Parameterized Quantum Circuit (PQC)#

[105]:

def QAOAansatz(params, g=example_graph, return_circuit=False):
    n = len(g.nodes)  # the number of nodes
    c = tc.Circuit(n)
    for i in range(n):
        c.H(i)

    # PQC
    for j in range(nlayers):
        # U_j
        for e in g.edges:
            c.exp1(
                e[0],
                e[1],
                unitary=tc.gates._zz_matrix,
                theta=g[e[0]][e[1]].get("weight", 1.0) * params[2 * j],
            )
        # V_j
        for i in range(n):
            c.rx(i, theta=params[2 * j + 1])

    # whether to return the circuit
    if return_circuit is True:
        return c

    # calculate the loss function
    loss = 0.0
    for e in g.edges:
        loss += c.expectation_ps(z=[e[0], e[1]]) * g[e[0]][e[1]].get("weight", 1.0)

    return K.real(loss)

Optimization#

Here, several circuits with different initial parameters are optimized/trained at the same time.

Optimizers are used to find the minimum value.

[106]:

# use vvag to get the losses and gradients with different random circuit instances
QAOA_vvag = K.jit(
    tc.backend.vvag(QAOAansatz, argnums=0, vectorized_argnums=0), static_argnums=(1, 2)
)

[107]:

params = K.implicit_randn(
    shape=[ncircuits, 2 * nlayers], stddev=0.1
)  # initial parameters
opt = K.optimizer(tf.keras.optimizers.Adam(1e-2))

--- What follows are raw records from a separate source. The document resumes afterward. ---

Paper: PMC13403371
Source: Rummagene, which extracts columns of genes from supplementary tables. Genes are given as human symbols even where the study used another organism, and not in the table's order.

Column: v1.xml-Table_2-A_Discovery_ACCORD_GWAS
Genes (11): BCAS3, BMP2, CRACR2A, FAM241A, FBXO33, KIF2B, SLC39A10, SPINK5, TENM2, VSX2, WASL

Column: CPT-120-1004-s002.xlsx-Table_S5-Unnamed_2
Genes (123): ACKR3, ADAM19, ADAMTS16, ADGRB3, ADGRL3, AGAP1, AGO2, AJAP1, AKT3, ANO1, ARHGEF28, ASGR2, ASTN2, ATP12A, B3GNT2, BCAS3, BMP2, BRD7, CACNA1S, CALCB, CHD9, CLDN11, COL4A2, CRACR2A, CTBS, CXCL12, CYTL1, DLGAP1, DOT1L, DSCAM, DSCAML1, EFCAB8, EIF4G3, FAM241A, FBLN1, FBXO33, FBXW7, FGD3, GCK, GPR139, GRIA2, GUCA1C, HS3ST1, HS6ST1, HTR1A, ICMT, IGSF21, IKZF3, ITGAV, KAZN, KCNK1, KCNK2, KCNN3, KIAA0825, KIF2B, LARS1, LHX2, LRRN4, LRRTM4, MACROD2, MAGI2, MBTPS1, MEI4, MGAT5B, MRPL39, MTCL1, MYOZ2, NFIB, NHSL3, NID2, NPAS3, NPHP4, NRG1, NTN1, NUDT12, OR5K1, OTOL1, PARD3B, PHLDB2, PIK3R1, PLD1, PRICKLE1, PRKCH, PTPRD, PTPRT, RAB28, RALGAPA1, RASGEF1B, RASGEF1C, RIT2, SCARB1, SERPINB8, SIDT1, SLC2A12, SLC39A10, SLC39A11, SLC5A12, SNX13, SPAG16, SPECC1, SPINK5, SRD5A2, ST6GALNAC3, STK32A, STK32B, STOX2, SULF1, TCEA3, TENM2, TEX29, TMEM132C, TMEM230, TMEM260, TPBG, TPK1, TSHZ2, UBE3D, VCL, VSX2, WASL, YTHDC2, ZNF729, ZNF804B

Column: CPT-120-1004-s002.xlsx-Table_S10-Unnamed_1
Genes (104): ACKR3, ADAM19, ADAMTS16, ADGRB3, AGO2, AJAP1, AKT3, ARHGEF28, ASGR2, ASTN2, ATP12A, B3GNT2, BCAS3, BMP2, BRD7, CACNA1S, CALCB, CLDN11, CRACR2A, CTBS, CXCL12, CYTL1, DLGAP1, DSCAM, DSCAML1, EFCAB8, EIF4G3, FAM241A, FBLN1, FBXO33, FBXW7, FGD3, GCK, GPR139, GRIA2, GUCA1C, HS3ST1, HS6ST1, ICMT, IGSF21, IKZF3, KAZN, KCNK1, KCNK2, KCNN3, KIAA0825, KIF2B, LARS1, LHX2, LRRN4, LRRTM4, MAGI2, MEI4, MGAT5B, MRPL39, MTCL1, MYOZ2, NFIB, NHSL3, NID2, NPAS3, NPHP4, NRG1, NUDT12, OR5K1, OTOL1, PIK3R1, PLD1, PRICKLE1, PRKCH, PTPRD, PTPRT, RAB28, RALGAPA1, RASGEF1B, RASGEF1C, RIT2, SCARB1, SERPINB8, SLC2A12, SLC39A11, SNX13, SPAG16, SPECC1, SPINK5, SRD5A2, ST6GALNAC3, STK32A, STK32B, STOX2, SULF1, TCEA3, TMEM132C, TMEM230, TMEM260, TPBG, TPK1, TSHZ2, UBE3D, VCL, VSX2, YTHDC2, ZNF729, ZNF804B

list_of_loss = [[] for i in range(ncircuits)]

for i in range(300):
    loss, grads = QAOA_vvag(params, example_graph)
    params = opt.update(grads, params)  # gradient descent

    # visualise the progress
    clear_output(wait=True)
    list_of_loss = np.hstack((list_of_loss, K.numpy(loss)[:, np.newaxis]))
    plt.xlabel("Iteration")
    plt.ylabel("Cost")
    for index in range(ncircuits):
        plt.plot(range(i + 1), list_of_loss[index])
    legend = ["circuit %d" % leg for leg in range(ncircuits)]
    plt.legend(legend)
    plt.show()

Results#

After inputing the optimized parameters back to the ansatz circuit, we can measure the probablitiy distribution of the quantum states. The states with highest probability are supposed to be the ones corresponding to Max Cut.

[108]:

# print all results
for num_circuit in range(ncircuits):
    c = QAOAansatz(params=params[num_circuit], g=example_graph, return_circuit=True)
    loss = QAOAansatz(params=params[num_circuit], g=example_graph)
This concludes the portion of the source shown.